It’s still under investigation, but scientifically, it’s [currently known](https://www.ncbi.nlm.nih.gov/pmc/articles/PMC4034215/) that if you breathe quickly in ways that activate your body’s stress systems, you can get your body to postpone some of the things it would normally do to respond to illness. A lot of “feeling ill” is your body’s process of fighting illness, so by intentional and frequent hyperventilation, like a controlled panic attack, you can make your body feel like it has more important things to deal with than being ill.

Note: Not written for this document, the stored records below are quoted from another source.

Organism: Rattus norvegicus
Source: miEAA, miRWalk GO mature

microRNAs (1):
rno-miR-9a-5p

microRNA set: GO0009653 anatomical structure morphogenesis
# UDP-glucose:glycoprotein glucosyltransferase activity

Organism: Bos taurus
Source: Gene Ontology annotations
Aspect: molecular function
Evidence codes: IEA electronic annotation

Catalysis of the addition of UDP-glucose on to asparagine-linked (N-linked) oligosaccharides of the form Man7-9GlcNAc2 on incorrectly folded glycoproteins.

Genes annotated directly (2):
- UGGT1 (UDP-glucose glycoprotein glucosyltransferase 1): enables, IEA
- UGGT2 (UDP-glucose glycoprotein glucosyltransferase 2): enables, IEA

Identifier: GO:0003980
Synonyms: UGGT activity
Parent terms: is a UDP-glucosyltransferase activity
Organism: Homo sapiens
Source: ChEA3 tissue library, breast
Content: genes co-expressed with the factor in samples of this tissue

Co-expressed genes (300):
PYHIN1, CRTAM, FYN, HCLS1, GZMA, KLRB1, TBX21, RP11-693N9.2, CD69, KLRG1, P2RY10, CD96, TIGIT, BCL11B, CD3E, CD40LG, CCR8, CERKL, APOBEC3G, SLA, TAGAP, TRAC, RP11-75L1.2, CCR6, CAMK4,
IL7R, SH2D1A, ZC3H12D, RP11-16E23.4, SH2D2A, RP11-177B4.1, TPT1P9, ARL6IP1P2, MKRN9P, FRMD4B, CXCR6, RPL17P33, WNT10A, ANGPT4, BBIP1, IKZF1, PTPRC, CCR7, RP11-404O13.4, RPL3P7, IFNG, CYTIP, VENTXP4, SYT11, ITGA4,
CXCR4, TAC4, GPR171, CD3D, GPR65, TPT1P10, ZNF831, HNRNPCP4, JAML, CD6, HNRNPA1P21, GPR183, GNLY, SELPLG, CD28, CXCR3, RP11-561B11.1, SPATA21, COX4I1P2, SLC7A9, FLJ42102, ACAP1, RP11-401E9.3, RP4-612B18.1, FYB1,
ZNF969P, CLEC2D, USP29, TSPYL2, IL12RB1, ZNF610, BTG1, RP11-307E17.11, RPL17P44, IL10RA, RP11-599B13.6, TNFAIP8, RP11-624L12.1, AL356053.1, IGLON5, NR4A3, TPT1P3, RGCC, KLRK1, AC004158.1, RP11-44D5.1, SAMSN1, PIGHP1, CREBRF, SLC16A12,
KCNA7, MOV10L1, CREM, CD2, LRRC74BNL, PRDM1, KLHL6, PMCHL1, TULP2, SP140, CD8B, ICOS, ZNF735, TNFSF14, AC144530.1, KRTAP9-6, KLRC1, SEPTIN6, TSHR, EVI2B, GRM6, LAX1, HSPH1, SFT2D3, SLC9A7P1,
PP2D1, BACH2, RGPD8, ZNF589, PHF5AP1, TNPO1P1, TMEM170A, RP11-400K9.1, ZNF416, IPCEF1, CD84, HLA-G, TMEM233, IL2, SKAP1, CD8A, ZNF335, TRAV8-6, STK17A, THEMIS, SLC25A41, RP11-58E21.1, RPL17P2, GFI1, ZNF234,
CTD-2349P21.1, EEF1A1P19, ADGRE5, SIK3, RP11-347C12.1, RP11-492I2.1, RASGEF1B, RPL3P12, AL645728.1, RP4-575N6.2, HOPX, QTMAN, CD53, HNRNPA1P34, GPR174, CHIAP2, PAG1, HSPA8P11, TPT1P4, PTMAP5, USP12PY, RP11-393N4.2, CHRNB3, RP11-956J14.2, SYTL3,
RPSAP4, RGPD1, TRBV2, CCDC157, RPSAP42, P2RY8, RP11-383G10.3, IQGAP2, RGS1, EEF1A1P38, TMEM191C, RP4-742C19.12, PIWIL2, RP1-130L23.1, POU3F1, TPT1P7, HERC3, SEMA4D, MKNK1, TPT1P14, TSEN2, RP11-136H13.2, RPL21P11, RP1-168P16.3, RP11-635N19.2,
RP11-747H12.5, OR8B6P, RORA, C10orf53, DENND2C, CARF, TMEM221, RP5-859M6.1, CYLD, ABRA, RP11-278L15.6, TERB2, XAGE5, GZMK, SPACA9, CD52, MYL6P4, ANKRD44, OFD1P15Y, RP11-848P1.9, N4BP1, RPSAP18, RP11-7F17.1, AC008155.1, VN1R46P,
NLRC3, UBE2L4, RP11-64C12.3, PABPC1P9, CYTH1, RP11-452N17.1, RP1-13D10.3, RPL7L1P3, SIRPG, HLA-L, ZNF684, PMCHL2, TRAV13-1, RP3-399J4.4, PIAS1, RGPD4, RP11-16L9.1, CEACAM22P, IGHV1OR21-1, MORC3, FNBP1, TRBV21-1, ARAP2, CD180, NLGN3,
RPL17P22, VSIG1, RPSAP9, PIK3CG, BTLA, TRAV38-2DV8, ZFAND2A, CCSER2, PARP8, IL2RB, FLT3LG, SCML4, FRMD8P1, EEF1A1P1, TPT1P2, RP4-635A23.3, INPP5K, AC019050.1, STAT5B, LDHBP1, EIF4EP4, RP11-1H8.4, EEF1A1P3, USE1, DDX59,
FNBP1P1, FBXW7, PPP1R27, RPL17P43, AC112198.1, ELMO2, CTD-3035D6.1, FASLG, RP11-253E3.1, RP11-24C14.1, XXYAC-YRM2136_A.2, RP11-402J7.2, STK4, AICDA, PZP2P, CDC42SE2, C1QTNF2, VAV1, IRAG2, RPS2P7, SLC2A3, RP11-184C23.4, PDE3B, PABPC3, AIPL1

Transcription factor: STAT4 (signal transducer and activator of transcription 4)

There may be more to it than that, because what I called the “stress system”; the sympathetic nervous system, and the hormones adrenaline and cortisol, which are raised by this method, might not be the only thing involved in stress:
There’s also a hormone that’s recently been discovered to have an [influence](https://www.sciencemag.org/news/2019/09/hormone-secreted-bones-may-help-us-escape-danger) on the stress response called osteocalcin, and natural stress seems to raise it, but as far as I’m aware Wim Hof’s techniques haven’t been tested against that.
It’s also possible that intentionally stressing yourself out biologically in a controlled way, while actually being relatively calm and controlled about it, means that it operates in a different way to normal stress, but “controlled panic attack meditation” strikes me as a pretty reasonable eli5.